The Execution – Eddie Adams
Autor: Sven
The Execution – Eddie Adams wurde am Montag den 09. Juni 2008 um 22:17 Uhr von Sven veröffentlicht und in der Kategorie Der tägliche Wahnsinn... abgelegt. Der Artikel wurde dabei mit folgenden Tags verlinkt: Internet, Sven, YouTube. Dieser Artikel wurde schon insgesamt 190 mal gelesen. Und Heute schon 2 mal gelesen. Und zuletzt am 16. May 2012. Du kannst alle Antworten zu diesem Eintrag via RSS 2.0 verfolgen. Du kannst auch eine Antwort hinterlassen oder einen Trackback von deiner Seite senden.
am 11.06.2008 um 14:12
igit ist das krank…wat soll dat denn? wird “the execution” ein dokufilm über vietnam? oder wolltest de einfach mal zeigen, was adam zu seiner zeit so aus’m krieg fotographiert hat.
zu Eddie Adams hab ich diesen wikipedia eintrag gefunden,
http://de.wikipedia.org/wiki/Eddie_Adams
der sich fast nur um die besagte fotographie dreht. interessant ist dieser absatz: “Später relativierte Adams die schockierende Wirkung des Bildes, da er die Aussage des Bildes für irreführend hielt. Der Gefangene habe vor seiner Erschießung die Familie von Nguyens (der Schützen) Vertrautem ermordet.”
am 11.06.2008 um 16:09
Natürlich ist das Krank… Das ist Krieg!
Ich finde die Geschichte hinter dem Foto äußerst interessant bzw. die Auswirkung dieses Fotos auf die Wahrnemung des Krieges, durch das amerikansiche Volk in der Heimat. Vielen Amerikanern wurde erst das ganze Gräuel und der Schrecken von Nam bewusst als dieses Foto bzw. diese Filmaufnahmen über die heimischen Televisionsgeäte flimmerten. Voher überwog zu grossen Teilen immernoch, obwohl bereits klar sein musste der Krieg sei verloren, der Tenor des amerikanischen Patriotismus beim amerikansichen Volk.
Das Bild bzw. die Aufnahmen haben eine gewisse Faszination, dadurch dass Sie A) eben halt so kalt wirken wie Sie es nunmal tun, Sie so kurz und prägnant eine so grausame Tat abbilden und sich nicht davor verstecken. Ich meine, allein wie die Tat ausgeführt wird! Als würde der Col. eine alltägliche Belanglosigkeit erledigen, wie etwa das Schuhe zuschnüren, Briefe öffnen… Die Aufnahmen zeigen für mich auch wie sehr ein Mensch, welcher längere Zeit einer gewissen Situation wie dem Krieg ausgeliefert ist, dadurch auch abstumpfen kann oder aber gerade erst sogar durch Sie eine Befriedigung erfährt.

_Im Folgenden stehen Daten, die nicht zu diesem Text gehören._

RAB5B, ACP2, USP5, TERF2IP, PHF14, SP8, CXCL6, WASH6P, ZNF175, POP5, ST6GAL1, CHD9, H0YN99_HUMAN, TTLL2, CDK7, FLNA, GAL3ST4, ALKBH7, RPL23, PSMD2, MARCKS, ZCCHC13, KLK3, MYO1C, CSPP1,
DDC, CUL4A, NAGA, CD151, FANK1, ZNF618, CAPN2, DENND1B, DEFB123, ABCD1, EPS8, DDX19B, RPUSD4, SYNJ2, C4BPB, ITGA6, CKAP4, NAA10, ZNF667, ERN1, ST6GAL2, ANKRD46, GAA, USP47, ATMIN,
CST4, ZNF446, DENND2C, TRAPPC2, PDSS2, P2RY11, OSBPL11, NEU3, ABL1, CCN5, KPNA2, RAVER1, SLC27A6, CALHM6, MED8, TRAPPC10, ZNF705B, CRBN, SAP30BP, MRGPRD, ZPR1, CERS4, AKAP9, PFDN5, FLACC1,
ZZEF1, CIAPIN1, ATP11C, NDUFV3, ZSCAN29, HNF4A, CXXC1, APRT, LACTB2, BPGM, KIF19, DCAF5, LSM14A, TXNDC2, IDI1, GRPR, MT1H, ASPHD1, NRP2, GZMM, STRN, TAOK2, CCT2, EED, LCMT1,
SSUH2, PRKG2, AHI1, SUGP2, ARHGAP32, SPIN2B, ZNF546, SDR42E1, GALE, ICE1, ZNF160, SDC2, ZNF652, KCNMA1, TCF25, TECR, SLC35B4, ITSN2, MAGEE1, TNIP2, ENTPD8, NAGS, PIWIL4, SGK3, KLF16,
GSTM1, TRIP10, DNAJC1, FCSK, LYN, ZNF415, ZNF785, FKBP15, HCFC1R1, PIPOX, MTARC2, CNBD2, DUSP10, ABCB6, JAKMIP1, ANK1, ZFP91, FOXD4L1, EBNA1BP2, NKX2-1, CFAP52, ALG9, APIP, FGF1, GOLGA8G,
KIF1A, CD99L2, SFXN5, ANKEF1, SLC66A3, RPL29, PJA2, SRP14, E9PME8_HUMAN, PCSK5, GCNA, PHF1, LEPR, CCNY, CD200R1, SON, NUP42, AP3B1, TSPYL2, ZCCHC17, IKBKB, DPYSL3, CORO1A, H4C3, CNDP2,
RIPK2, CNTD1, TMEM147, PIP, MGAT5, RPL22, MADD, RAPH1, RNF135, LZTS2, RPS12, ARF1, CYP1A1, WDR48, NPAT, TLR2, TVP23C, PLCB3, STK33, MLST8, LOXHD1, LHX8, C1QB, OAT, SPC24,
FHL3, MAU2, TMBIM1, HBB, MTSS2, BCKDHA, DRC1, VWF, ARIH2OS, ANXA1, NEK9, OR2T2, ANAPC2, PADI4, AK8, P2RY12, KCNE1, SLC2A10, ACTR10, PSMD12, PNPLA8, PDLIM3, CPQ, C1orf115, REEP5,
H1-7, A8K9N1_HUMAN, UFM1, SLC39A14, KAT2B, PPP4R1, TGM2, APOL6, MSMO1, PSMD11, RNF115, PLXDC1, ATXN2L, NBPF12, VIM, FMN1, CYP2A6, KTN1, DNAJC25, ZNF638, GSTA1, DAP3, KLHDC10, UGT1A4, ADGRL4,
DVL2, AGMAT, IKBIP, RASD1, TAF10, MAP3K2, TMOD3, NR2C1, RGN, TEK, PHKG2, GRTP1, HDAC11, FBXW9, CCDC9, MTMR12, CSNK1E, CST2, UQCRC2, AMPD3, SYVN1, QARS, ZSWIM8, KIF13A, CREB3L3,
FBXL7, MID1, RNPEPL1, SLC60A2, NRBF2, RCAN1, POU3F2, SETD1B, SPACA7, ZNF746, PHF12, PID1, BBIP1, SLC36A2, PTK7, STX10, PLXND1, ELAVL2, SH3BP2, TAF7, EXO5, SSMEM1, CLDND2, FBN1, C14orf93,
TG, REV3L, IBTK, OIT3, KCTD20, PRKACG, NUDT16L1, MNDA, ARHGAP18, ERLIN1, LYRM4, AURKB, FXYD6, FSCN3, COPS7A, HLTF, XRCC6, PFDN4, TSLP, WFDC11, DNHD1, ATP1A2, APBA2, ZNF16, PPP1R3F,
ARHGAP19, EIF4G2, ZBTB14, RB1, MAP1A, ZFP90, RPL8, GLYR1, ANKIB1, FUT3, ETAA1, EIF4ENIF1, TMEM256, ATP5MGL, EPC2, TMEM217, PLIN1, DNAJA4, FHOD1, TLE4, CEPT1, ARF6, PVR, B3GAT3, DEPDC7,
SACM1L, PPP2R2D, ENPP2, YY1, PKNOX1, SYNPO2, MRPL49, UBE2D2, KRT1, HNRNPA2B1, LAS1L, GPNMB, MMP2, EPHX1, ARHGAP17, MUCL1, MSRB2, C6orf120, TINAGL1, OR1J2, UNC13B, FAM114A1, FDXR, CYP4F12, SNRNP200,
CLIC4, CAPZA2, FXR1, BBC3, MRC1, RFX4, CACTIN, ITPR2, GSTM4, PML, ARFGAP3, CD72, THSD4, BRI3, NADK2, SIGMAR1, KIF3B, PMCH, PPM1J, SLC6A8, ARMC3, APMAP, JCHAIN, FABP3, BRD4,
PPP1R35, BACE2, CMBL, PPP1R36, SH2D6, SLC6A2, SDHC, BOP1, EPCAM, RFPL4B, RPL3, EFCAB12, DYNC1I2, SNX3, MRPS16, FCRL4, EDC3, SPIRE1, SLC39A13, UROC1, UGT2B10, SAP30L, SLC25A1, PEMT, CDC42BPB,
MYO6, COMT, SEPTIN14, COL9A1, CSN1S1, EPC1, RNF113B, PARP8, LASP1, TKFC, C1orf159, MEIS3, RESP18, ATPSCKMT, MT1A, SCO1, CSMD3, HSPG2, ZNF776, SCARF1, STX8, MYOF, SNRNP27, DMRTB1, TEX101,
Organism: Sus scrofa
Source: Gene Ontology annotations
Aspect: biological process
Evidence codes: IBA biological aspect of ancestor; IEA electronic annotation

Genes annotated directly (1):
- RRP8 (ribosomal RNA processing 8): involved in, IBA; IEA

Further genes annotated to more specific terms (3):
KAT2B, MLXIPL, OGT

GO term: regulation of transcription by glucose
Any process involving glucose that modulates the frequency, rate or extent or transcription.
Identifier: GO:0046015
Parent terms: is a regulation of DNA-templated transcription
Child terms with annotated genes: regulation of transcription from RNA polymerase II promoter by glucose (3); positive regulation of transcription by glucose (3)
Organism: Gallus gallus
Source: Gene Ontology annotations
Aspect: molecular function
Evidence codes: IBA biological aspect of ancestor; IEA electronic annotation

Genes annotated directly (2):
- RELN (reelin): enables, IEA; IBA
- APOA5 (apolipoprotein A5): enables, IEA

Further genes annotated to more specific terms (15):
- CLU (clusterin)
- PCSK9 (proprotein convertase subtilisin/kexin type 9)
- SNX17 (sorting nexin 17)
- LDLRAP1
- APOC3 (apolipoprotein C3)
- PICALM (phosphatidylinositol binding clathrin assembly protein)
- APOB (apolipoprotein B)
- LANCL1 (LanC like 1)
- LRPAP1 (LDL receptor related protein associated protein 1)
- MESDC2 (mesoderm development candidate 2)
- SACS (sacsin molecular chaperone)
- APOA1 (apolipoprotein AI)
- CLTC (clathrin heavy chain)
- HSP90B1 (heat shock protein 90 beta family member 1)
- DNAJA1 (DnaJ heat shock protein family (Hsp40) member A1)

GO term: lipoprotein particle receptor binding
Binding to a lipoprotein particle receptor.
Identifier: GO:0070325
Parent terms: is a signaling receptor binding
Child terms with annotated genes: low-density lipoprotein particle receptor binding (14); very-low-density lipoprotein particle receptor binding (3); high-density lipoprotein particle receptor binding (2)
H2ac19 ENSMUSG00000106587 Gm20633 H3c14 ENSMUSG00000064796 Terc Hjv Lix1l Pias3 Phgdh Hsd3b2 Hsd3b3 Hsd3b1 Tbx15 Man1a2 ENSMUSG00000106227 Ttf2 Bcas2 ENSMUSG00000088016 Gm29560 2010016I18Rik Gm43071 Lamtor5 Ahcyl1 ENSMUSG00000106426
ENSMUSG00000049231 ENSMUSG00000105961 Sort1 Gm43097 ENSMUSG00000105509 Dbt Slc35a3 Dpyd Rwdd3 A730020M07Rik Abcd3 Fabp2 Gm43011 Gm25501 Larp7 Zgrf1 Tifa Enpep 6330410L21Rik Aimp1 Tbck Gm23196 Gm43254 ENSMUSG00000097031 Gm16559
Adh5 Stpg2 Pdlim5 Gm15540 Clca3a2 Gm43408 2410004B18Rik Dnase2b Uox Gm43573 Gm42647 Gm10287 Miga1 Gm40182 Gm25757 1810013D15Rik Plag1 Chchd7 Ubxn2b Cyp7a1 Chd7 ENSMUSG00000084215 Cfap418 ENSMUSG00000106355 Esrp1
ENSMUSG00000081884 Gem Pdp1 1700123M08Rik ENSMUSG00000080359 Gm11823 Slc26a7 Wwp1 Tstd3 Gm11903 ENSMUSG00000087049 Slc35a1 Gm26084 Arhgef39 Fam221b Tmem8b ENSMUSG00000099252 Glipr2 Polr1e Fbxo10 ENSMUSG00000093185 Stra6l Anp32b Galnt12 Col15a1
Tgfbr1 Alg2 Sec61b Gm26424 Baat Aldob Smc2 Smc2os Slc44a1 Gm12506 ENSMUSG00000082613 Tmem245 Epb41l4b Or2k2 Ecpas Susd1 Snx30 Hdhd3 Trim32 Gm11266 Ttc39b Ccdc171 Cntln Mllt3 Gm12631
Mir31 Cdkn2a ENSMUSG00000084624 Cyp2j9 Cyp2j5 Patj ENSMUSG00000076294 Dock7 Atg4c Cachd1 C8b Pcsk9 Tmem61 Echdc2 Zyg11b Tut4 Zfyve9 Rnf11 Skint9 Gm12830 Cmpk1 Faah ENSMUSG00000086417 Rpl36-ps8 Klf17
Hyi Med8 Szt2 Gm12857 Slc2a1 AU022252 ENSMUSG00000089588 Ago1 5730409E04Rik Zscan20 Phc2 Iqcc Khdrbs1 Spocd1 Tinagl1 Serinc2 Fabp3 ENSMUSG00000073752 Rcc1 Tent5b Kdf1 Nr0b2 Gpatch3 Dhdds Cd52
Extl1 Man1c1 Runx3 Srsf10 Rap1gapos Pla2g2c Ubxn10 Micos10 Mrto4 Emc1 ENSMUSG00000086960 Padi2 Casp9 Gm13059 Gm13081 Tnfrsf1b Zfp268 Mad2l2 Fbxo2 Angptl7 Exosc10 Dffa Gm16188 Gm13067 Ca6
Gm23405 Thap3 Plekhg5 ENSMUSG00000098385 Ttc34 Pank4 Tmem240 1500002C15Rik Cdk6 Gm42435 Pex1 Rbm48 Abcb1a Crot ENSMUSG00000099209 Gm37153 Gm15611 ENSMUSG00000105300 Speer4d ENSMUSG00000096832 Klhl7 Tmub1 ENSMUSG00000105858 Asb10 Nub1
Kmt2c Xrcc2 Actr3b Rbm33 ENSMUSG00000106229 Ost4 Fosl2 ENSMUSG00000081618 Letm1 Gm43791 Lrpap1 4930478P22Rik Afap1 H2af-ps1 Bloc1s4 Gm43701 Mrfap1 Man2b2 Nkx3-2 Cd38 Tapt1 Gm42984 Clrn2 Lap3 Pi4k2b
Gm42481 Pgcka1 Rell1 ENSMUSG00000097640 ENSMUSG00000106205 ENSMUSG00000107362 Gm43004 Gm43323 Gm43772 Gm15949 Atp8a1 Gm5108 Guf1 ENSMUSG00000107291 Gnpda2 Gm43717 Slain2 ENSMUSG00000052154 ENSMUSG00000107272 Rasl11b Chic2 Clock Gm7467 Hopx ENSMUSG00000106783
Rest Igfbp7 Ugt2b1 Ugt2b35 Ugt2b36 Ugt2b37 Gm21049 Rufy3 Adamts3 Albfm1 Gm43086 Uso1 Cfap299 Prkg2 Hnrnpdl Enoph1 Wdfy3 ENSMUSG00000106492 Arhgap24 1700016H13Rik Hsd17b13 Pkd2 Abcg3 Tgfbr3 Glmn
Rpap2 Gm26692 ENSMUSG00000105421 4930428O21Rik Gm43592 Rpl5 Gm9850 ENSMUSG00000104904 Gm42518 Atp5me ENSMUSG00000118523 Zfp932 ENSMUSG00000097863 Zfp605 ENSMUSG00000098599 Usp30 Gm42913 Gltp 4930515G01Rik Pop5 ENSMUSG00000081282 Gm43637 Gm3786 Tbx3 Sdsl
Sds Drc10 Oas2 Rpl6 Mapkapk5 Acad10 Brap Gm42866 Tctn1 Setd1b Hpd Bcl7a ENSMUSG00000087336 B3gnt4 ENSMUSG00000106261 Arl6ip4 Gm43752 Aacs Stx2 Sumf2 Chchd2l2 Sbds Clip2 Gm42884 Limk1
Rasa4 Prkrip1 Cldn15 Trip6 Tfr2 ENSMUSG00000089783 Gm43645 Gal3st4 Pdgfa 6330403L08Rik Gm42424 Gm43195 Lfng Foxk1 ENSMUSG00000097559 Ints15 Gm42501 Gm15708 Trrap Smurf1 Cyp3a25 Cdk8 ENSMUSG00000104845 Urad D5Ertd605e
Slc7a1 ENSMUSG00000107271 Gm20488 Gm15997 B3glct Stard13 ENSMUSG00000106779 Gm37883 Gm44250 Gm20619 Gm27018 ENSMUSG00000097669 Thsd7a Samtor Gpr85 Gm15473 Fam3c Slc13a1 Gm22267 Fscn3 Hilpda Garin1a Ccdc136 ENSMUSG00000092956 Kcp
ENSMUSG00000097137 Smkr-ps Mir29a Gm43800 ENSMUSG00000106873 Fam180a Gm7463 Trim24 Atp6v0a4 1700025N23Rik Tmem178b Gm26833 5830405F06Rik Trbv13-1 Pip Tas2r144 Gstk1 Gm44284 Cntnap2 Zfp282 Rarres2 Gimap8 Gm7932 Gsdme Spmip4
ENSMUSG00000118645 ENSMUSG00000098536 Gm4872 Creb5 Wipf3 ENSMUSG00000108081 Lsm5 ENSMUSG00000108260 Abcg2 Gprin3 E230016M11Rik Gadd45a Gm42889 Igkv2-137 ENSMUSG00000104819 Gm23346 Smyd1 St3gal5 Gm45051 Gm37969 Gm20383 Gm15864 Slc4a5 ENSMUSG00000107926 Gm43955
Nat8f4 Nat8b-ps Gm44089 Pcyox1 Gm28719 Pcbp1 Gm44369 Gata2 Eefsec ENSMUSG00000107561 Ruvbl1 ENSMUSG00000097730 Gm44204 Uroc1 Gm44117 Gm44236 Gm44123 Ccdc174 Gm44712 Rbsn Kbtbd8 ENSMUSG00000085413 ENSMUSG00000088699 Gm23234 Ppp4r2
Rpl36-ps12 Gm44101 Gt(ROSA)26Sor Mtmr14 Atp2b2 Hrh1 Gm17482 Gm44079 Rpl32 Snora7a Mbd4 Ift122 Gm44103 Ankrd26 Gm43916 Usp18 Slc6a13 A2m Mug7-ps Lpcat3 Mir141 Gm29008 Atn1 Gm45234 Spsb2
Set: il13ra2
Organism: Homo sapiens
Source: Harmonizome dataset GeneRIF Biological Term Annotations
Set type: biological term
Association: gene-biological term associations from literature-supported statements describing functions of genes
Measurement: association by literature curation
interleukin 13 receptor, alpha 2. The protein encoded by this gene is closely related to Il13RA1, a subuint of the interleukin 13 receptor complex. This protein binds IL13 with high affinity, but lacks cytoplasmic domain, and does not appear to function as a signal mediator. It is reported to play a role in the internalization of IL13. [provided by RefSeq, Jul 2008] (NCBI Entrez Gene Database, 3598)

Genes (3):
IL13RA2, JUN, NFATC2
Organism: Rattus norvegicus
Source: Rat Genome Database disease ontology annotations
Evidence codes: ISO sequence orthology

Genes annotated directly (1):
- Nog (noggin): ISO from CTD; ISO from OMIM; ISO from ClinVar PMID:10080184; 1 more

Disease: tarsal-carpal coalition syndrome
A dysostosis that is characterized by fusion of the carpals, tarsals, and phalanges, short first metacarpals causing brachydactyly; and humeroradial fusion.
Identifier: DOID:0050789
Synonyms: NOG-related symphalangism spectrum disorder; TCC
Parent terms: is a autosomal dominant disease; is a syndactyly; is a synostosis; is a ankylosis; is a auditory system disease; is a Congenital Foot Deformities; is a Congenital Hand Deformities; is a hyperopia
Gene set: KEGG_MEDICUS_PATHOGEN_SHIGELLA_IPAH7_8_TO_NLRP3_INFLAMMASOME_SIGNALING_PATHWAY
Species: Homo sapiens
Database: MSigDB 2026.2.Hs, KEGG MEDICUS pathways
Description: Pathway Definition from KEGG: IpaH7.8 -| GLMN -| (NLRP3+PYCARD) -> CASP1 -> IL1B. Shigella IpaH7.8 to NLRP3 Inflammasome signaling pathway. Pathway ID: N00948. Pathway type: Pathogen. Pathway class: nt06521 NLR signaling.
Exact source: N00948

Members (5):
CASP1, GLMN, IL1B, NLRP3, PYCARD
Organism: Caenorhabditis elegans
Source: Alliance of Genome Resources disease annotations
Evidence codes: IEA electronic annotation

Associated genes (2):
- ocr-4 (Ion transport domain-containing protein): implicated via orthology, IEA based on TRPV4 (Hsa)
- osm-9 (Ion transport domain-containing protein): implicated via orthology, IEA based on TRPV4 (Hsa)

Disease: Charcot-Marie-Tooth disease axonal type 2C
A Charcot-Marie-Tooth disease type 2 that has material basis in heterozygous mutation in the TRPV4 gene on chromosome 12q24.
Identifier: DOID:0110182
Synonyms: autosomal cominant axonal Charcot-Marie-Tooth disease type 2C; autosomal dominant axonal Charcot-Marie-Tooth disease, type 2C; autosomal dominant Charcot-Marie-Tooth disease type 2C; Charcot-Marie-Tooth disease type 2C; Charcot-Marie-Tooth neuropathy, type 2C; CMT2C
Parent terms: is a Charcot-Marie-Tooth disease type 2; is a autosomal dominant disease
desmosome
Xenopus tropicalis, Gene Ontology annotations

A cell-cell junction in which: on the cytoplasmic surface of each interacting plasma membrane is a dense plaque composed of a mixture of intracellular anchor proteins; a bundle of keratin intermediate filaments is attached to the surface of each plaque; transmembrane adhesion proteins of the cadherin family bind to the plaques and interact through their extracellular domains to hold the adjacent membranes together by a Ca2+-dependent mechanism.

Identifier: GO:0030057
Synonyms: macula adherens; spot desmosome
Parent terms: is a cell-cell junction
Child terms with annotated genes: outer dense plaque of desmosome (2); inner dense plaque of desmosome (2)
Aspect: cellular component
Evidence codes: IBA biological aspect of ancestor; IEA electronic annotation

Genes annotated directly (3):
- dsg1 (desmoglein 1): located in, IEA | is active in, IBA
- dsg2 (desmoglein 2): located in, IEA | is active in, IBA
- dsc3 (desmocollin 3): located in, IEA | is active in, IBA

Genes annotated directly: located in, IEA (7):
- cdh2 (cadherin 2)
- klhl24 (kelch like family member 24)
- pkp1 (plakophilin 1)
- pkp2 (plakophilin 2)
- pnn (pinin, desmosome associated protein)
- ppl (periplakin)
- xirp1 (xin actin binding repeat containing 1)

Further genes annotated to more specific terms (2):
vcl, actn1
Nevus
Homo sapiens, Enrichr library GeDiPNet 2023

Set type: genes associated with a disease
Resource: http://gedipnet.bicnirrh.res.in/

Genes (34):
ACD, AKT1, ASXL2, ATP5F1D, BAP1, CDC42, CDK4, CDKN2A, CDKN2B, CHRNG, CYP26C1, H1-4, HDAC8, HRAS, MAFF, MC1R, MED25, MGMT, MITF, MTAP, MYH3, NID1, PIK3CA, PLA2G6, POT1,
PRKAR1A, PTCH1, PTEN, PTPN11, SOS1, TERF2IP, TERT, TP63, TRIM37
# HALOTHANE

Organism: Homo sapiens
Source: Probes & Drugs

Targets (44):
- ATP2B2 (ATPase plasma membrane Ca2+ transporting 2): inhibitor
- KCNJ6 (potassium inwardly rectifying channel subfamily J member 6): inhibitor
- KCNK5 (potassium two pore domain channel subfamily K member 5): activator
- KCNMA1 (potassium calcium-activated channel subfamily M alpha 1): inhibitor
- GABRE (gamma-aminobutyric acid type A receptor subunit epsilon): positive allosteric modulator; drug target
- RHO (rhodopsin): other
- KCNK3 (potassium two pore domain channel subfamily K member 3): binding agent, activator
- GABRA2 (gamma-aminobutyric acid type A receptor subunit alpha2): positive allosteric modulator; drug target
- GABRA6 (gamma-aminobutyric acid type A receptor subunit alpha6): positive allosteric modulator; drug target
- GABRA5 (gamma-aminobutyric acid type A receptor subunit alpha5): positive allosteric modulator; drug target
- GABRQ (gamma-aminobutyric acid type A receptor subunit theta): positive allosteric modulator; drug target
- KCNK2 (potassium two pore domain channel subfamily K member 2): activator
- KCNB1 (potassium voltage-gated channel subfamily B member 1): blocker
- TRPM3 (transient receptor potential cation channel subfamily M member 3): antagonist
- GABRG3 (gamma-aminobutyric acid type A receptor subunit gamma3): positive allosteric modulator; drug target
- GNG2 (G protein subunit gamma 2): other
- GABRB3 (gamma-aminobutyric acid type A receptor subunit beta3): positive allosteric modulator; drug target
- HSD17B10 (hydroxysteroid 17-beta dehydrogenase 10): biochemical pActivity 4.4
- KCNK10 (potassium two pore domain channel subfamily K member 10): opener, activator; drug target
- GABRA3 (gamma-aminobutyric acid type A receptor subunit alpha3): positive allosteric modulator; drug target
- GRIN2A (glutamate ionotropic receptor NMDA type subunit 2A): antagonist
- KCNK12 (potassium two pore domain channel subfamily K member 12): inhibitor
- GABRP (gamma-aminobutyric acid type A receptor subunit pi): positive allosteric modulator; drug target
- KCNK13 (potassium two pore domain channel subfamily K member 13): inhibitor
- GABRA1 (gamma-aminobutyric acid type A receptor subunit alpha1): positive allosteric modulator; drug target
- ALDH1A1 (aldehyde dehydrogenase 1 family member A1): biochemical pActivity 4.42
- GABRG1 (gamma-aminobutyric acid type A receptor subunit gamma1): positive allosteric modulator; drug target
- GRIN3A (glutamate ionotropic receptor NMDA type subunit 3A): antagonist
- GABRD (gamma-aminobutyric acid type A receptor subunit delta): positive allosteric modulator; drug target
- GABRB2 (gamma-aminobutyric acid type A receptor subunit beta2): positive allosteric modulator; drug target
- KCNJ3 (potassium inwardly rectifying channel subfamily J member 3): inhibitor
- GABRB1 (gamma-aminobutyric acid type A receptor subunit beta1): positive allosteric modulator; drug target
- GABRA4 (gamma-aminobutyric acid type A receptor subunit alpha4): positive allosteric modulator; drug target
- ATP2B4 (ATPase plasma membrane Ca2+ transporting 4): inhibitor
- KCNN4 (potassium calcium-activated channel subfamily N member 4): inhibitor
- ATP2B1 (ATPase plasma membrane Ca2+ transporting 1): inhibitor
- KCNK9 (potassium two pore domain channel subfamily K member 9): binding agent, activator
- GABRG2 (gamma-aminobutyric acid type A receptor subunit gamma2): positive allosteric modulator; drug target
- MT-ND1 (mitochondrially encoded NADH dehydrogenase 1): inhibitor
- NPSR1 (neuropeptide S receptor 1): other
- GLRA1 (glycine receptor alpha 1): positive modulator; drug target
- ATP2B3 (ATPase plasma membrane Ca2+ transporting 3): inhibitor
- GRIN3B (glutamate ionotropic receptor NMDA type subunit 3B): antagonist
- GLRB (glycine receptor beta): positive modulator; drug target
Relations of Homo sapiens MIR5010 in curated interaction databases, through Pathway Commons

MIR5010 interacts with RIGI (BioGRID) [PMID 32513696].
Organism: Drosophila melanogaster
Source: Gene Ontology annotations
Aspect: biological process
Evidence codes: IMP mutant phenotype; ISS sequence or structural similarity

Genes annotated directly (9):
- Actbeta (Activin-beta): acts upstream of, IMP PMID:28178568
- Akh (Adipokinetic hormone): acts upstream of, IMP PMID:28178568
- AkhR (Adipokinetic hormone receptor): acts upstream of, IMP PMID:28178568
- Atg1 (Autophagy-related 1): involved in, IMP PMID:24265594
- CG7766 (uncharacterized protein): involved in, ISS
- CG8475 (uncharacterized protein): involved in, ISS
- PhKgamma (Phosphorylase kinase gamma): involved in, ISS
- put (punt): acts upstream of, IMP PMID:28178568
- Smox (Smad on X): acts upstream of, IMP PMID:28178568

GO term: positive regulation of glycogen catabolic process
Any process that activates or increases the frequency, rate or extent of the chemical reactions and pathways resulting in the breakdown of glycogen.
Identifier: GO:0045819
Synonyms: positive regulation of glycogen breakdown; positive regulation of glycogen catabolism; positive regulation of glycogen degradation; positive regulation of glycogenolysis; up regulation of glycogen catabolic process; up-regulation of glycogen catabolic process
Parent terms: is a regulation of glycogen catabolic process; is a positive regulation of catabolic process; is a positive regulation of glycogen metabolic process
Regulates: positively regulates glycogen catabolic process
# decreased nuclear pore density

Organism: Schizosaccharomyces pombe
Source: PomBase single-locus phenotype annotations

A physical cellular phenotype observed in the vegetative growth phase of the life cycle in which a cell contains fewer nuclear pore complexes than normal.

Genes whose perturbation gives this phenotype (1):
- vps4 (AAA family ATPase Vps4): vps4delta (deletion, microscopy) PMID:28242692

Identifier: FYPO:0006018
Synonyms: decreased NPC density; decreased nuclear pore complex density; decreased nuclear pore density during mitotic cell cycle; decreased nuclear pore density during vegetative growth; nuclear pore complexes present in decreased number; nuclear pores present in decreased number
Parent terms: is a abnormal subcellular component during vegetative growth
Relations of Homo sapiens FRMPD4 in curated interaction databases, through Pathway Commons

FRMPD4 interacts with DLG1 (IntAct) [PMID 24550280, 29144123, 30126976]; DLG3 (IntAct) [PMID 29144123, 30126976]; DLG4 (IntAct) [PMID 29144123, 30126976]; GRM5 (BioGRID) [PMID 30214040]; LYN (BioGRID) [PMID 34079125]; MYC (IntAct) [PMID 21150319]; NEK4 (IntAct/BioGRID) [PMID 25798074]; PPP1CA (IntAct/BioGRID) [PMID 22321011]; SCRIB (IntAct) [PMID 29144123, 30126976]; SNTA1 (IntAct) [PMID 29144123, 30126976]; SNTB1 (IntAct) [PMID 29144123, 30126976]; STK36 (IntAct/BioGRID) [PMID 12421765].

Und B) was Medien mit den Menschen anstellen können. Erst durch die offentsichtliche verbildlichung der Gräultaten, des kalten und ungeschmückten Zeigens dessen zu dem zu was der Mensch alles nunmal fähig ist, erfuhren viele Amerikaner das erste mal überhaupt, WIE schlimm Krieg nunmal ist. Szenarien verdeutlicht zu bekommen die man sich nicht vorstellen kann oder überhaupt erst möchte, und dadurch aber auch etwas zu erfahren, über die Menschheit an sich, über die menschliche Bestie, das Monster in uns, ist einerseits zwar zutiefst schockierend aber andererseits auch die pure Verdeutlichung, Bewusstmachung und Spiegelung dessen was wir nunmal sind: Tiere!
Und zudem finde ich es auch doch äußerst bemerkenswert das man für einen “Schnappschuss” den Pulitzer bekommen kann.
am 12.06.2008 um 01:24
Ich glaube ja das vor allem Emotionen uns zum handeln bewegen – im Guten wie im Bösen – das macht uns eigentlich noch schlimmer als Tiere, denn die handeln wenigstens instinktiv.
Eastwoods “Flag of our Fathers” beschreibt auch ganz gut, was eine einzelne Momentaufnahme so alles bewirken kann. Prinzipell denke ich, dass sich kein Volk auf der Welt so einfach durch Medien manipulieren lässt wie die Amerikaner – ebenfalls im Guten wie im Bösen.